THE PROBLEM
Show all lines of the listing that contain the word "Caption".

*** SOURCE MATERIAL ***

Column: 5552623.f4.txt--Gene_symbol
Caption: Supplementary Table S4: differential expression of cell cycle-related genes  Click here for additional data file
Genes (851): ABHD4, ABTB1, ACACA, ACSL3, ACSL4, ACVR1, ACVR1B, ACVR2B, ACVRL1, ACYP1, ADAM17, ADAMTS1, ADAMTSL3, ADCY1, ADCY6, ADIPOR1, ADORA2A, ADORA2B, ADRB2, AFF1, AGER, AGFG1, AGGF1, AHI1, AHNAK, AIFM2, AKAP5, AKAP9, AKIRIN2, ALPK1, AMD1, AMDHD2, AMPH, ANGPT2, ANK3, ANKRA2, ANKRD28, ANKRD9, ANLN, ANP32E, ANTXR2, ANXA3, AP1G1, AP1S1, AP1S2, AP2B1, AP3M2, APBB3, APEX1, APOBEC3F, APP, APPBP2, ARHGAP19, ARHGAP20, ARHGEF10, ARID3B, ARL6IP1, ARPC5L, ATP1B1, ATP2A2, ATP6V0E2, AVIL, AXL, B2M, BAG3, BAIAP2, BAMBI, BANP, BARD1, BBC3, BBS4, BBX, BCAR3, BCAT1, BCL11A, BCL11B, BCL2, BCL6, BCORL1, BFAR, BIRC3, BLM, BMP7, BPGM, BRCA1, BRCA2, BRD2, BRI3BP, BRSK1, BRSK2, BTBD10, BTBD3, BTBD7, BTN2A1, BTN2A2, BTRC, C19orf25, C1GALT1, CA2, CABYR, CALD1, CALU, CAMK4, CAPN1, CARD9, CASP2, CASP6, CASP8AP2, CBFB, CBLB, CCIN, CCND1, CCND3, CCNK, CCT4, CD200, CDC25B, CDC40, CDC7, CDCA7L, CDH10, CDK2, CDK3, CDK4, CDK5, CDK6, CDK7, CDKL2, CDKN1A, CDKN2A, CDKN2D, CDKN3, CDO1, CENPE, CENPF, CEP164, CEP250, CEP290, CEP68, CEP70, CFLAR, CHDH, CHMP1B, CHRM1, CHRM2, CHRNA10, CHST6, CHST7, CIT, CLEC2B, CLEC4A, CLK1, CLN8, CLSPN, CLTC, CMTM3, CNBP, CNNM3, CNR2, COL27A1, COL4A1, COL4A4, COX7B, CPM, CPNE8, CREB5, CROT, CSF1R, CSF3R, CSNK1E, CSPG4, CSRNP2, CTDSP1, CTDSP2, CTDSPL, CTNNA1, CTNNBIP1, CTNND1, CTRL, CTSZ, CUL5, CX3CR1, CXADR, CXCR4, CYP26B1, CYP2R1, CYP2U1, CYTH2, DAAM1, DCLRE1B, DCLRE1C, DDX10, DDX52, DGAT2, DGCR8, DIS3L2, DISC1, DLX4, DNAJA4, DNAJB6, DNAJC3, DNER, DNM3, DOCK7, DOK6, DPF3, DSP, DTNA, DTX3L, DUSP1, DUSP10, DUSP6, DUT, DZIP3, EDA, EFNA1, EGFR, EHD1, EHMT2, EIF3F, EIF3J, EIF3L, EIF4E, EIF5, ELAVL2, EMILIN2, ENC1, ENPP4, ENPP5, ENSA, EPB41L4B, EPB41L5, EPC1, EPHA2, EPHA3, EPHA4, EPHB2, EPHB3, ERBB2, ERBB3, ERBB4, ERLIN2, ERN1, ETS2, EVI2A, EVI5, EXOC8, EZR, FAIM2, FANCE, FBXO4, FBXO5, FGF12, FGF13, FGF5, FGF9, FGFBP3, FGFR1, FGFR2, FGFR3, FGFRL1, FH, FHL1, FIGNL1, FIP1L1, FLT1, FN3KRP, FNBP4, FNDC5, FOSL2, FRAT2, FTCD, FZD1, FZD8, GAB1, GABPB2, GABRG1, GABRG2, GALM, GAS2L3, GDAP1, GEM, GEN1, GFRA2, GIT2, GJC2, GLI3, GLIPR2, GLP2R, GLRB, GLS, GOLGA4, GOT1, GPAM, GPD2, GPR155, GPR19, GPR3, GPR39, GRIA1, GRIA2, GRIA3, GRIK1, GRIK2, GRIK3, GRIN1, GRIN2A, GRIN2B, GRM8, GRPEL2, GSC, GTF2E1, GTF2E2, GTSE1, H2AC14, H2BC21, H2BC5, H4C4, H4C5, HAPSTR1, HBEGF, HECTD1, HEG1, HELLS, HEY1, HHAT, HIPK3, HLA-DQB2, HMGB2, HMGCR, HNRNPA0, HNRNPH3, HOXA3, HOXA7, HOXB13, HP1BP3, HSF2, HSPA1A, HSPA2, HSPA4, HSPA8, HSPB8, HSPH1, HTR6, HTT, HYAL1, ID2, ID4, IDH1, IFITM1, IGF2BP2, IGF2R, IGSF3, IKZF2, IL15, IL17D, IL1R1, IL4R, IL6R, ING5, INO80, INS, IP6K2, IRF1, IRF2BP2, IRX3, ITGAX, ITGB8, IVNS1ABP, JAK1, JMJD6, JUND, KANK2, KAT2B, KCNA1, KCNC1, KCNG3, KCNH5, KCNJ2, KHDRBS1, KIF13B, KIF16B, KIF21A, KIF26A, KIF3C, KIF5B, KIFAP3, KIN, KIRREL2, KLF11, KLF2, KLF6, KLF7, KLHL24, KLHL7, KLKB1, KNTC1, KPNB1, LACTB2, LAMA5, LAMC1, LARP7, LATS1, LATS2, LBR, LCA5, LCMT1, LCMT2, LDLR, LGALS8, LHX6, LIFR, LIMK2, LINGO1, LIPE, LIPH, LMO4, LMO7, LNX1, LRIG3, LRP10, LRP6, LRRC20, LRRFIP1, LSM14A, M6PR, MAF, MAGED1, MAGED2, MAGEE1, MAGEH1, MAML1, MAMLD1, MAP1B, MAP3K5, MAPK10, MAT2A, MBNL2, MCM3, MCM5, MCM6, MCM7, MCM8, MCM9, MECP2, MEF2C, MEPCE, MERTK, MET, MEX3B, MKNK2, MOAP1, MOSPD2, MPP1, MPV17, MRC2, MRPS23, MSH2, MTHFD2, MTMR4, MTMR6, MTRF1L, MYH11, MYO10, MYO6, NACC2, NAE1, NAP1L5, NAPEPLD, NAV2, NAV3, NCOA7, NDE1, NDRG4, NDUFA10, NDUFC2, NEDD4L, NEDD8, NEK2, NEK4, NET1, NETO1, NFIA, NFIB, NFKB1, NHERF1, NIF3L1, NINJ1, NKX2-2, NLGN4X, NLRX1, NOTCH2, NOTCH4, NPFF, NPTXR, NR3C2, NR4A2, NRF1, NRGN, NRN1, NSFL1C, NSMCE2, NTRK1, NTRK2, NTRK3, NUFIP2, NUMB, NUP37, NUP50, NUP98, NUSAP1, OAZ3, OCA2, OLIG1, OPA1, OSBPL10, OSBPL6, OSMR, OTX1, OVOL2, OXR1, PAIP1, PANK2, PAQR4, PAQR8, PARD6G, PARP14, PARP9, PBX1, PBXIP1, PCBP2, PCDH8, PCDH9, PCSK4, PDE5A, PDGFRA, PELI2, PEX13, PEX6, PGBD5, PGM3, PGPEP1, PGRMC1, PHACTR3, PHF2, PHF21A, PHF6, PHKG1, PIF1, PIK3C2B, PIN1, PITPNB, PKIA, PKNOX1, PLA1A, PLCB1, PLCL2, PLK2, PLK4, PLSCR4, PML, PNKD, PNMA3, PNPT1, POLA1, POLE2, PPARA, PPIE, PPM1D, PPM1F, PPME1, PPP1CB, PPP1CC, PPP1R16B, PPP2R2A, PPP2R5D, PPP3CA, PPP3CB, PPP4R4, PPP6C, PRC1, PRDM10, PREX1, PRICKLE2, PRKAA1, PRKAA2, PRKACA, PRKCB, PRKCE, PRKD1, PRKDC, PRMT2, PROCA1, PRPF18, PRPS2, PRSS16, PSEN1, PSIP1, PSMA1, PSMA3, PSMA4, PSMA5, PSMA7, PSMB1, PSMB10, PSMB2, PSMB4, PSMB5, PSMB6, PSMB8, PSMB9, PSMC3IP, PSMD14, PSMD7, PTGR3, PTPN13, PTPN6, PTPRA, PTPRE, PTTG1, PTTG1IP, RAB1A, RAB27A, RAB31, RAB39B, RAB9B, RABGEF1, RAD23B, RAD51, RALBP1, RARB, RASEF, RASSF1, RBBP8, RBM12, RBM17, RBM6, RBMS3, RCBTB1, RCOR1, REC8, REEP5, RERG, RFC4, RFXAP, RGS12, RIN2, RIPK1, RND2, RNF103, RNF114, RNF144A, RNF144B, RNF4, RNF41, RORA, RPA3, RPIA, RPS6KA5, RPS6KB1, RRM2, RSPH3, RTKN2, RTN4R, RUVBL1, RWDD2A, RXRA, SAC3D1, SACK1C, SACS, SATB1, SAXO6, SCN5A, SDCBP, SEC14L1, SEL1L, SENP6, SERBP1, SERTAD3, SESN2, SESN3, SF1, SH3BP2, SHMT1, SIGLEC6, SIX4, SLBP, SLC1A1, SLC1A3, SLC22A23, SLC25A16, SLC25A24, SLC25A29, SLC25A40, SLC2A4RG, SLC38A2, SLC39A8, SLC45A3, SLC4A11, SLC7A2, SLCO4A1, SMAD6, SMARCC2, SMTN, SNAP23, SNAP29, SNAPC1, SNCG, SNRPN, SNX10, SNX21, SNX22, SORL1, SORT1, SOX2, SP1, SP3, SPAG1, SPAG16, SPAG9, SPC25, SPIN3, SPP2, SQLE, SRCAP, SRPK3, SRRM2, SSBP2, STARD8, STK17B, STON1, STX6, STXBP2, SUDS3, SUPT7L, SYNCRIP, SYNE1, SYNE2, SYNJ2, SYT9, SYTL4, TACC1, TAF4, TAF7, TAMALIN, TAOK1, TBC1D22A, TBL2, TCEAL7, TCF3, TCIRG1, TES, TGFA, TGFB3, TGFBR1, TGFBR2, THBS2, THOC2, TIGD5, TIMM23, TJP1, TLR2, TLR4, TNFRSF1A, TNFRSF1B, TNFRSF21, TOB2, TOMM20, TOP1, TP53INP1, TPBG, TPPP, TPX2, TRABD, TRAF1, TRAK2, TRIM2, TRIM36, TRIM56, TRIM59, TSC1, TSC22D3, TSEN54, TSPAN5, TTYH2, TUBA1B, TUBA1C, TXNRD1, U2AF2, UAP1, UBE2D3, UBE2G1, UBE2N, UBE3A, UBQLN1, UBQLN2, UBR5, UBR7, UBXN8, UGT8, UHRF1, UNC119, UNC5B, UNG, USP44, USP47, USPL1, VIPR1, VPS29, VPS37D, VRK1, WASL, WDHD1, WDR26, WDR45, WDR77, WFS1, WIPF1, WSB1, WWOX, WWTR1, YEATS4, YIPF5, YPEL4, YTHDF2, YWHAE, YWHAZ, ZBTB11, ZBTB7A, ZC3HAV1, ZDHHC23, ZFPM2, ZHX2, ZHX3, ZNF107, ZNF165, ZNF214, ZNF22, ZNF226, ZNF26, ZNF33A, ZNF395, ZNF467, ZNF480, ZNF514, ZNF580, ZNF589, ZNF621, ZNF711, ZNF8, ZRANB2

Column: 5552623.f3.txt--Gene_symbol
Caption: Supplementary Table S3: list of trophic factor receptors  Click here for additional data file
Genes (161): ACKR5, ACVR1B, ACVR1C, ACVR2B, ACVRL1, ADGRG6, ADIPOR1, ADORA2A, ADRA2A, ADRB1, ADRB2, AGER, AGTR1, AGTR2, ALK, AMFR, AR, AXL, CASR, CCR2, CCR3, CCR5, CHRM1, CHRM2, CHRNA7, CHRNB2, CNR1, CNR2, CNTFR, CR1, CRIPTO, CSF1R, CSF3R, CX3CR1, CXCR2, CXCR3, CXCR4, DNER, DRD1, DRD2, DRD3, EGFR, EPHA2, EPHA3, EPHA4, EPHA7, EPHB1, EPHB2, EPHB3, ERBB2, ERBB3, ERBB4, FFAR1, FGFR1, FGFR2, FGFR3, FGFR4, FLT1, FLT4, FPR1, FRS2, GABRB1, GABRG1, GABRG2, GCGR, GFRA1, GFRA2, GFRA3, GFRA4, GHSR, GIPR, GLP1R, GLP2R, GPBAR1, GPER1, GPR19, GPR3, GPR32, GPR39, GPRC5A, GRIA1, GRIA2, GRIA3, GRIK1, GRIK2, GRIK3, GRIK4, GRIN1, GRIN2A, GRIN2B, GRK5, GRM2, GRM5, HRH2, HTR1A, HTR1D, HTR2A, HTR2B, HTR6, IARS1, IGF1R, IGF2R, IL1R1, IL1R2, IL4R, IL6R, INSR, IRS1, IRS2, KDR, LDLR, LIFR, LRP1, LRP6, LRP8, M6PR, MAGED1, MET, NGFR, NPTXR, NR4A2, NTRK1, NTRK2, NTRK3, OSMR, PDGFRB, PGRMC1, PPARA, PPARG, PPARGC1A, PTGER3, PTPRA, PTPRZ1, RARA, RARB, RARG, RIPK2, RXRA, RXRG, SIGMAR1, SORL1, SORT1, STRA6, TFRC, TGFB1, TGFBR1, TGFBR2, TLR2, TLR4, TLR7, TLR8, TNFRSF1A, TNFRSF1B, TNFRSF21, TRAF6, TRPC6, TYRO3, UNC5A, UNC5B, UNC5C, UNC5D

*** End of SOURCE MATERIAL ***
*** SOURCE MATERIAL ***

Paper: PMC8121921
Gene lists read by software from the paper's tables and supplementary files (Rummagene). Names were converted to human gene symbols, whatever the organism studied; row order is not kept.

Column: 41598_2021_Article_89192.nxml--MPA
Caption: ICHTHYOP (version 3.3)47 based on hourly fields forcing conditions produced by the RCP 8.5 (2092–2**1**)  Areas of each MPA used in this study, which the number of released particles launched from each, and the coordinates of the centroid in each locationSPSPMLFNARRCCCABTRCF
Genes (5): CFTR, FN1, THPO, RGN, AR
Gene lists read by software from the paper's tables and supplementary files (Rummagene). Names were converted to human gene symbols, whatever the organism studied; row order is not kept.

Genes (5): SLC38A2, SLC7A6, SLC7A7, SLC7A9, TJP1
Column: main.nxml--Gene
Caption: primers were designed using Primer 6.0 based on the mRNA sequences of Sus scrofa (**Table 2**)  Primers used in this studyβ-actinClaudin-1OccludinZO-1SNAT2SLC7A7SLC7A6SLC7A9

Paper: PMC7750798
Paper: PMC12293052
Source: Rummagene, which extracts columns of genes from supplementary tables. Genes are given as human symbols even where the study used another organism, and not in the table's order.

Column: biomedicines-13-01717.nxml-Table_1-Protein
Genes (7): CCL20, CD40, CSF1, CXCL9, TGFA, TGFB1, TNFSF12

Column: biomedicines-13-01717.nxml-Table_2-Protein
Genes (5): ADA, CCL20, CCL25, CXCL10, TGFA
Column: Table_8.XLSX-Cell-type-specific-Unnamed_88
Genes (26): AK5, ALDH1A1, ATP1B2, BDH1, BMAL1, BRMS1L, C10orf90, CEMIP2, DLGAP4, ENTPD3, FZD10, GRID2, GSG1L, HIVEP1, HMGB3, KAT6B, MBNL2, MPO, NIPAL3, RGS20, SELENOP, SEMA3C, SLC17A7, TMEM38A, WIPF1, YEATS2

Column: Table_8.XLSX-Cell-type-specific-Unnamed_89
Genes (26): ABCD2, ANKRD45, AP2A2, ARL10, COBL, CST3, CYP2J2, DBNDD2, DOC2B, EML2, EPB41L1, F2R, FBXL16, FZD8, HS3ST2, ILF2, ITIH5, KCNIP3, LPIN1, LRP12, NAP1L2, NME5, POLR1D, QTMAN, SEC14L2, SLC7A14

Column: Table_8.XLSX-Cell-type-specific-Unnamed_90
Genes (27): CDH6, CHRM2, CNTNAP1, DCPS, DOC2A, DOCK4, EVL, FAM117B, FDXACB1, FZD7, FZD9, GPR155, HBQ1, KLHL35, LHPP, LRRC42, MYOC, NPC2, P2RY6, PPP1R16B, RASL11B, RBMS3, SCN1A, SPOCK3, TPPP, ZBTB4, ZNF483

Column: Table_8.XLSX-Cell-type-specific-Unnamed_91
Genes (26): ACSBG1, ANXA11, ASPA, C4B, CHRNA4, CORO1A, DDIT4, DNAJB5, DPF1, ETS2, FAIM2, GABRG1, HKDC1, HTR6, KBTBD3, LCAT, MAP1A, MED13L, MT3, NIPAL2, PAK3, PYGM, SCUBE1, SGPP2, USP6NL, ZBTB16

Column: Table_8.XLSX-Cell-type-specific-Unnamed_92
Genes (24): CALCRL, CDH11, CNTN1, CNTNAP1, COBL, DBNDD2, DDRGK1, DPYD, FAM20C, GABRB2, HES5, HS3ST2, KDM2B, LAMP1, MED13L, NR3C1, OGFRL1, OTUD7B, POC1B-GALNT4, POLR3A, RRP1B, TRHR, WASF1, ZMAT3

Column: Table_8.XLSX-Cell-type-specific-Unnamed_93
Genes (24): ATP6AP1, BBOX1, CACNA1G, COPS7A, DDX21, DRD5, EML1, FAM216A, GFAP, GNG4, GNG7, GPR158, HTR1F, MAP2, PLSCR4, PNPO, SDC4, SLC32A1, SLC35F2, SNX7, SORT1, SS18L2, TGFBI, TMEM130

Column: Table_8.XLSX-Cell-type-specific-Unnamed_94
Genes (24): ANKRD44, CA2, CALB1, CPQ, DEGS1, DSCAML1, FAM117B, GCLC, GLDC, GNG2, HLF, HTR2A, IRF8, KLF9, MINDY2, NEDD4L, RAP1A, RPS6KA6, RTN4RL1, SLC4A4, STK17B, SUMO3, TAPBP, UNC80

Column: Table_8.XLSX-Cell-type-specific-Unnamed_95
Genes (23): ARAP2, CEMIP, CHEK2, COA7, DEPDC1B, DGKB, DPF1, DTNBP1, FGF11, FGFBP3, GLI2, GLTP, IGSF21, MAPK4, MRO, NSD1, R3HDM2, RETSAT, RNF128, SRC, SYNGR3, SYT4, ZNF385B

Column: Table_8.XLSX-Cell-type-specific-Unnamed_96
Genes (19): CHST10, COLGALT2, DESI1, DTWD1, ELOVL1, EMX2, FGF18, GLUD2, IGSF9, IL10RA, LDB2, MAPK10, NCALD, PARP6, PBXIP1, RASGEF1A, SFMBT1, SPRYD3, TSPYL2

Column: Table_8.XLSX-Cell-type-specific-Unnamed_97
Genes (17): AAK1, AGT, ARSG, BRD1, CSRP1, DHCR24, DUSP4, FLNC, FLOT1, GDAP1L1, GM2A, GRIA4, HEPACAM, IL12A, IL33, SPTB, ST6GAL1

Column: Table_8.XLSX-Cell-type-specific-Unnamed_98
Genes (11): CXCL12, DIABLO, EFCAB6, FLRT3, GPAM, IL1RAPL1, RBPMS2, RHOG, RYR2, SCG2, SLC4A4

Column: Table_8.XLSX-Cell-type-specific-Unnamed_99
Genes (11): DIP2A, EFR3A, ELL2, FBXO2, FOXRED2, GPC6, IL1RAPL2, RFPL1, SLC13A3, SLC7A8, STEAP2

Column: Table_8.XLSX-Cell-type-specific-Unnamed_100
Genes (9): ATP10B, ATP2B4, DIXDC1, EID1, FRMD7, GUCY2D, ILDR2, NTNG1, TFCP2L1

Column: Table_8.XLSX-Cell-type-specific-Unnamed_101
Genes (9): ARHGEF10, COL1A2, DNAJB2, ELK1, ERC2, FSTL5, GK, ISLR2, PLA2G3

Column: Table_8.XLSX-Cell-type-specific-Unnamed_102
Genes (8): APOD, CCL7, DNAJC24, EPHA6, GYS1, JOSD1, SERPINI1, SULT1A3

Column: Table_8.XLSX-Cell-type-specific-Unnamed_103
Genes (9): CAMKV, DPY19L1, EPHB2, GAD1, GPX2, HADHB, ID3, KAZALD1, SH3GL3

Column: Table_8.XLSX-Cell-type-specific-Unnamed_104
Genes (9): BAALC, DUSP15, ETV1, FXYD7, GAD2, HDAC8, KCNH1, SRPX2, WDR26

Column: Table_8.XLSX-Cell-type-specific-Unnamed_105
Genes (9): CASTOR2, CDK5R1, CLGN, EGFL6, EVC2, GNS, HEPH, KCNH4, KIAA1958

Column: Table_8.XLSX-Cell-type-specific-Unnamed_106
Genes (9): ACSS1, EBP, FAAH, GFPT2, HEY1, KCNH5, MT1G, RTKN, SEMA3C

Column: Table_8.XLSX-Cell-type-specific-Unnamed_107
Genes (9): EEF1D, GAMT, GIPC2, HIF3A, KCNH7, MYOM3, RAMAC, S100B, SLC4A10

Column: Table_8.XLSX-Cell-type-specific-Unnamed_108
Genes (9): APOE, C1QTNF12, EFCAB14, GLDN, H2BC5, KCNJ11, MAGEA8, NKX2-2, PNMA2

*** End of SOURCE MATERIAL ***

EXERCISE RESULT
Caption: Supplementary Table S4: differential expression of cell cycle-related genes  Click here for additional data file
Caption: Supplementary Table S3: list of trophic factor receptors  Click here for additional data file
Caption: ICHTHYOP (version 3.3)47 based on hourly fields forcing conditions produced by the RCP 8.5 (2092–2**1**)  Areas of each MPA used in this study, which the number of released particles launched from each, and the coordinates of the centroid in each locationSPSPMLFNARRCCCABTRCF
Caption: primers were designed using Primer 6.0 based on the mRNA sequences of Sus scrofa (**Table 2**)  Primers used in this studyβ-actinClaudin-1OccludinZO-1SNAT2SLC7A7SLC7A6SLC7A9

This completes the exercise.